Atardamar, yürekten çıkan kanın içinden geçtiği kan damarlarıdır. Diğer bir ifade ile Atardamar, yüreğin sağ karıncığından akciğerlere, sol karıncığından da vücudun öteki yerlerine kan götüren damardır. Kan, yürekten hızla ve basınç yaparak çıkar. Atardamarların çevreleri kalın ve kaslarla örülüdür. Bundan ötürü atar damarların içindeki kan, toplardamarlarda olduğu gibi kolayca görülmez.
Besleyici kan taşıyan atardamarlar sisteminin ana damarları, yüreğin sol karıncığından çıkan aort (Büyük atardamar) ile sağ karıncıktan çıkan akçiğer atardamarlarıdır. Atardamarların ağızlarında kanın geri dönmesine engel olan üçer tane kapakçık bulunur.
Yine belirtmek gerekirse, Atardamar kalpten pompalanan kanı, vücudun organ ve dokularına dağıtılan kan damarlarıdır. Atardamarlar, dolaşım sisteminin başlıca elemanlarındandır. İnsanlarda dolaşım sistemi, bir büyük bir de küçük dolaşım olmak üzere iki kısımda mütalaa edilir.
Büyük dolaşım sistemi, temizlenmiş kanı çeşitli organ ve dokulara götürür; kirlenmiş kanı tekrar kalbe getirir. Küçük dolaşım sistemi ise, kalbe gelen kirli kanı akciğere götürüp, orada temizlenen kanı kalbe getirmektedir. Kalb her iki dolaşım sistemi için pompa vazifesi görür.
Kalbin sağ karıncığından akciğerlere, sol karıncığından da vücudun diğer bölgelerine ve organlarına kan götüren damarlara atardamar, aynı yerlerden ters yönde ve kalbin sağ ve sol kulakçığına kan getiren damarlara ise toplardamar denir. Büyük dolaşım sisteminde, dokularda atardamarlar ile toplardamarlar arasında, kılcal damarlar denilen gözle görülemeyecek incelikte damarlar bulunur. Kan ile doku arasındaki madde alış verişi kılcal damarlar bölgesinde olur.
Büyük dolaşım sisteminin en büyük atardamarı Aort atardamarı (yani ana atardamardır). Aort, kalbin sol karıncığından çıkar. Küçük dolaşım sisteminin en büyük atardamarı ise akciğer atardamarıdır. Akciğer atardamarı kalbin sağ karıncığından çıkar.
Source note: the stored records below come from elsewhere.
One subsystem of HCT_15_Zielinski_2017_core (PhysiCelldFBA/dfba_sbml_models), a genome-scale metabolic model of Homo sapiens: 17 reactions and 14 genes.
The model file names no subsystems; reactions are grouped by the subsystem or pathway that their identifiers have in BiGG, VMH, KEGG or MetaCyc.

1. adenylate kinase, EC 2.7.4.3
   AMP + ATP <-> 2 ADP  (cytosol)
   Genes: AK1 or AK5 or AK5 or AK7

2. adentylate kinase (GTP), EC 2.7.4.10, 2.7.4.4
   AMP + GTP <-> ADP + GDP  (cytosol)
   Genes: AK5 or AK5

3. guanylate kinase (GMP:ATP), EC 2.7.4.8
   ATP + GMP <-> ADP + GDP  (cytosol)
   Genes: GUK1

4. nucleoside-diphosphate kinase (ATP:GDP), EC 2.7.4.6
   ATP + GDP <-> ADP + GTP  (cytosol)
   Genes: (NME1 and NME2) or (NME1 and NME2) or NME3 or NME7 or NME6 or NME7

5. nucleoside-diphosphate kinase (ATP:UDP), EC 2.7.4.6
   ATP + UDP <-> ADP + UTP  (cytosol)
   Genes: (NME1 and NME2) or (NME1 and NME2) or NME3 or NME6 or NME7 or NME7

6. nucleoside-diphosphate kinase (ATP:CDP), EC 2.7.4.6
   ATP + CDP <-> ADP + CTP  (cytosol)
   Genes: (NME1 and NME2) or (NME1 and NME2) or NME3 or NME6 or NME7 or NME7

7. ribonucleoside-diphosphate reductase (ADP), EC 1.17.4.1
   ADP + Reduced thioredoxin -> dADP + H2O + Oxidized thioredoxin  (cytosol)
   Genes: RRM1 and RRM2

8. nucleoside-diphosphate kinase (ATP:dADP), EC 2.7.4.6
   ATP + dADP <-> ADP + dATP  (cytosol)
   Genes: (NME1 and NME2) or (NME1 and NME2) or NME3 or NME6 or NME7 or NME7

9. ribonucleoside-diphosphate reductase (GDP), EC 1.17.4.1
   GDP + Reduced thioredoxin -> dGDP + H2O + Oxidized thioredoxin  (cytosol)
   Genes: RRM1 and RRM2

10. nucleoside-diphosphate kinase (ATP:dGDP), EC 2.7.4.6
   ATP + dGDP <-> ADP + dGTP  (cytosol)
   Genes: (NME1 and NME2) or (NME1 and NME2) or NME3 or NME6 or NME7 or NME7

11. ribonucleoside-diphosphate reductase (CDP), EC 1.17.4.1
   CDP + Reduced thioredoxin -> dCDP + H2O + Oxidized thioredoxin  (cytosol)
   Genes: RRM1 and RRM2

12. nucleoside-diphosphate kinase (ATP:dCDP), EC 2.7.4.6
   ATP + dCDP <-> ADP + dCTP  (cytosol)
   Genes: (NME1 and NME2) or (NME1 and NME2) or NME3 or NME6 or NME7 or NME7

13. ribonucleoside-diphosphate reductase (UDP), EC 1.17.4.1
   Reduced thioredoxin + UDP -> dUDP + H2O + Oxidized thioredoxin  (cytosol)
   Genes: RRM1 and RRM2

14. thymidylate synthase, EC 2.1.1.45
   dUMP + 5,10-Methylenetetrahydrofolate -> 7,8-Dihydrofolate + dTMP  (cytosol)
   Genes: TYMS

15. dTMP kinase, EC 2.7.4.12, 2.7.4.13, 2.7.4.9
   ATP + dTMP <-> ADP + dTDP  (cytosol)
   Genes: DTYMK

16. nucleoside-diphosphate kinase (ATP:dTDP), EC 2.7.4.6
   ATP + dTDP <-> ADP + dTTP  (cytosol)
   Genes: (NME1 and NME2) or (NME1 and NME2) or NME3 or NME6 or NME7 or NME7

17. UMP kinase, EC 2.7.4.14, 2.7.4.22, 2.7.4.4
   ATP + UMP <-> ADP + UDP  (cytosol)
   Genes: CMPK1

Subsystem: Nucleotide Salvage Pathway
One subsystem of Halo_GEM_v2 (Halo-GEM), a genome-scale metabolic model of an organism that the file does not name: 11 reactions and 11 genes.

1. GTP 8,9-hydrolase, EC 3.5.4.16
   H2O + GTP <-> Formamidopyrimidine nucleoside triphosphate  (cytosol)
   Genes: TD01GL002049 or TD01GL002954

2. formamidopyrimidine nucleoside triphosphate amidohydrolase, EC 3.5.4.16
   Formamidopyrimidine nucleoside triphosphate + H2O <-> 2,5-Diaminopyrimidine nucleoside triphosphate + formate  (cytosol)
   Genes: TD01GL002049 or TD01GL002954

3. 2,5-diaminopyrimidine nucleoside triphosphate mutase, EC 3.5.4.16
   2,5-Diaminopyrimidine nucleoside triphosphate <-> 2,5-Diamino-6-(5'-triphosphoryl-3',4'-trihydroxy-2'-oxopentyl)-amino-4-oxopyrimidine  (cytosol)
   Genes: TD01GL002049 or TD01GL002954

4. 2-amino-4-hydroxy-6-(erythro-1,2,3-trihydroxypropyl) dihydropteridine triphosphate hydrolase, EC 3.5.4.16
   H2O + 2-Amino-4-hydroxy-6-(erythro-1,2,3-trihydroxypropyl)dihydropteridine triphosphate <-> 2,5-Diamino-6-(5'-triphosphoryl-3',4'-trihydroxy-2'-oxopentyl)-amino-4-oxopyrimidine  (cytosol)
   Genes: TD01GL002049 or TD01GL002954

5. Tetrahydrofolate:L-glutamate gamma-ligase (ADP-forming), EC 6.3.2.17
   ATP + L-Glutamate + 5,6,7,8-Tetrahydrofolate <-> ADP + THF-L-glutamate + phosphoric acid  (cytosol)
   Genes: TD01GL001637

6. 7-carboxy-7-carbaguanine:ammonia ligase (ADP-forming), EC 6.3.4.20
   Ammonium + ATP + 7-Carboxy-7-carbaguanine <-> 7-cyano-7-carbaguanine + ADP + H2O + phosphoric acid  (cytosol)
   Genes: TD01GL001692

7. ATP:molybdopterin adenylyltransferase, EC 2.7.7.75
   ATP + Molybdopterin <-> Adenylated molybdopterin + Diphosphate  (cytosol)
   Genes: TD01GL002103 or TD01GL003326

8. 6-carboxy-5,6,7,8-tetrahydropterin ammonia-lyase, EC 4.3.99.3
   6-Carboxy-5,6,7,8-tetrahydropterin <-> Ammonium + 7-Carboxy-7-carbaguanine  (cytosol)
   Genes: TD01GL001691

9. (8S)-3',8-cyclo-7,8-dihydroguanosine 5'-triphosphate lyase (cyclic pyranopterin phosphate-forming), EC 4.6.1.17
   (8S)-3',8-Cyclo-7,8-dihydroguanosine 5'-triphosphate + H2O <-> cyclic pyranopterin monophosphate hydrate + Diphosphate  (cytosol)
   Genes: TD01GL001672

10. GTP:molybdenum cofactor guanylyltransferase, EC 2.7.7.77
   Molybdoenzyme molybdenum cofactor + GTP <-> Guanylyl molybdenum cofactor + Diphosphate  (cytosol)
   Genes: TD01GL001671 or TD01GL003337

11. tetrahydrobiopterin:NADP+ oxidoreductase (7,8-dihydrobiopterin-forming), EC 1.5.1.3
   Tetrahydrobiopterin + Nicotinamide adenine dinucleotide phosphate <-> L-erythro-7,8-dihydrobiopterin + Nicotinamide adenine dinucleotide phosphate - reduced + H+  (cytosol)
   Genes: TD01GL002539

Subsystem: Folate biosynthesis
Cecum.out.p_ctg.gfa.seq.fa.len.circular.fa.045 (ParkinsonLab/ChickenGIT_modeling): phosphate acquisition
Organism: an organism or community that the file does not name
5 reactions and 1 gene.

1. NADP+ 2'-phosphohydrolase (rxn00088_c0), EC 3.1.3.2
   H2O + NADP -> Phosphate + NAD  (cytosol)
   Genes: Cecum_out_p_ctg_gfa_seq_fa_len_circular__1167355_1166048

2. Riboflavin-5-phosphate phosphohydrolase (acid optimum) (rxn00391_c0), EC 3.1.3.2
   H2O + FMN -> Phosphate + Riboflavin  (cytosol)
   Genes: Cecum_out_p_ctg_gfa_seq_fa_len_circular__1167355_1166048

3. Glycerone phosphate phosphohydrolase (alkaline optimum) (rxn00743_c0), EC 3.1.3.2
   H2O + Glycerone-phosphate -> Phosphate + Glycerone  (cytosol)
   Genes: Cecum_out_p_ctg_gfa_seq_fa_len_circular__1167355_1166048

4. thiamin monophosphate phosphohydrolase (rxn01539_c0), EC 3.1.3.2
   H2O + Thiamine phosphate -> Phosphate + Thiamin  (cytosol)
   Genes: Cecum_out_p_ctg_gfa_seq_fa_len_circular__1167355_1166048

5. 4-Nitrophenyl phosphate phosphohydrolase (rxn02166_c0), EC 3.1.3.2
   H2O + 4-Nitrophenyl phosphate -> Phosphate + PNP  (cytosol)
   Genes: Cecum_out_p_ctg_gfa_seq_fa_len_circular__1167355_1166048
Citrate Cycle (TCA), Pyruvate Metabolism in Methanothermobacter thermautotrophicus
Subsystem of Casini2022 - Methanothermobacter thermautotrophicus Z-245 (zoey-rw/soil_microbe_GEMs), a genome-scale metabolic model of Methanothermobacter thermautotrophicus. It holds 6 reactions and 15 genes.

1. Por: Pyruvate synthase (POR2), EC 1.2.7.1
   carbon dioxide + reduced ferredoxin + Acetyl-CoA + Intracellular proton, H+_c ⇌ oxidized ferredoxin + Coenzyme A, CoA-SH + Pyruvate  (cytosol)
   Genes: porA and porB and porC and porD and ISG36_RS08470 and ISG36_RS08465

2. pycAB: Pyruvate carboxylase (PC), EC 6.4.1.1
   ATP + Pyruvate + Bicarbonate → ADP + Phosphate + Oxaloacetate + Intracellular proton, H+_c  (cytosol)
   Genes: ISG36_RS09355 and oadA

3. Mdh: malate dehydrogenase (NADH) (MDH), EC 1.1.1.37
   Intracellular proton, H+_c + NADH + Oxaloacetate → L-Malate or S-malate + NAD+  (cytosol)
   Genes: ISG36_RS00935

4. Fum: fumarate hydratase (FUM), EC 4.2.1.2
   L-Malate or S-malate ⇌ water + Fumarate, Fumaric acid  (cytosol)
   Genes: ISG36_RS04685 and ISG36_RS08460 and ISG36_RS09320 and ISG36_RS05465

5. Tfr:thio fumarate reductase (FRD), EC 1.3.4.1
   Fumarate, Fumaric acid + coenzyme M, 2-mercaptoethanesulfonate, 2-mercaptoethanesulphonic acid + coenzyme B, HTP ⇌ CoB-CoM heterodisulfide, Coenzyme M-HTP heterodisulfide, CoM-S-S-CoB, Coenzyme M 7-mercaptoheptanoylthreonine-phosphate heterodisulfide + Succinate  (cytosol)
   Genes: tfrA and tfrB

6. Mdh: malate dehydrogenase (NADHP) (MDHy), EC 1.1.1.82
   Intracellular proton, H+_c + NADPH + Oxaloacetate → L-Malate or S-malate + NADP+, coenzyme II  (cytosol)
   Genes: ISG36_RS00935

Genes: porA, porB, porC, porD, ISG36_RS08470, ISG36_RS08465, ISG36_RS09355, oadA, ISG36_RS00935, ISG36_RS04685, ISG36_RS08460, ISG36_RS09320, ISG36_RS05465, tfrA, tfrB
One subsystem of bin28.fa_assembly.RAST.mdl (vicru93/Community-scale-metabolic-modelling-in-AD), a genome-scale metabolic model of an organism or community that the file does not name: 3 reactions and 6 genes.
The model file names no subsystems; reactions are grouped by the subsystem or pathway that their identifiers have in BiGG, VMH, KEGG or MetaCyc.

1. 3-oxo-pimeloyl-[acp] methyl ester reductase, EC 1.1.1.100
   NADPH + H+ + 3-Ketopimeloyl-ACP-methyl-esters <-> NADP + 3-hydroxypimeloyl-ACP-methyl-esters  (cytosol)
   Genes: bin28.fa_assembly.RAST.CDS.451_mRNA and bin28.fa_assembly.RAST.CDS.451 and bin28.fa_assembly.RAST.CDS.194_mRNA and bin28.fa_assembly.RAST.CDS.194

2. RXN-11481, EC 4.2.1.59
   3-hydroxypimeloyl-ACP-methyl-esters -> H2O + Enoylpimeloyl-ACP-methyl-esters  (cytosol)
   Genes: bin28.fa_assembly.RAST.CDS.316_mRNA and bin28.fa_assembly.RAST.CDS.316

3. RXN-11477, EC 4.2.1.59
   3-Hydroxyglutaryl-ACP-methyl-ester -> H2O + Enoylglutaryl-ACP-methyl-esters  (cytosol)
   Genes: bin28.fa_assembly.RAST.CDS.316_mRNA and bin28.fa_assembly.RAST.CDS.316

Subsystem: biotin biosynthesis I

Atardamarlar genellikle vücudun derin kısımlarında bulunurlar. Bu yaradılış özelliği, insanı birçok kazada kan kaybından korumaktadır. Çünkü, atardamarlarda kan basıncı yüksek olduğundan yaralanmalarda tazyikli, yani fışkırır tarzda kan akar, dolayısıyla zor pıhtılaşma olur. Pıhtılaşmanın kolay olması için kanın durgun olması mühim bir faktördür. Genel tababette ölçülen (tansiyon yükselmesi, düşmesi vs. olarak nitelendirilen) kan basıncı da atardamar basıncıdır. Aorttaki basınç ince atardamarlardakinden daha fazladır. En büyük atardamarlarda kapakçıklar vardır.
Atardamarlar, gevşeyip kasılma kabiliyetindeki düz kaslardan yapılıdır. Kesilen bir atardamardan akan kan, parlak kırmızı renktedir ve kalbin her atımına uyarak kesik kesik akar.
Toplardamarlar ise deriye yakın yerlerden seyreder. Kesilen toplardamardan akan kan, koyu kırmızı renkte olup, akışı devamlılık gösterir.
Bütün dillerde atardamarlara, bulunduğu bölge ve organa göre isim verilmiştir. İstisnai olarak bazı atardamarların devamına, sanki başka bir atardamarmış gibi isim verildiği de olmuştur.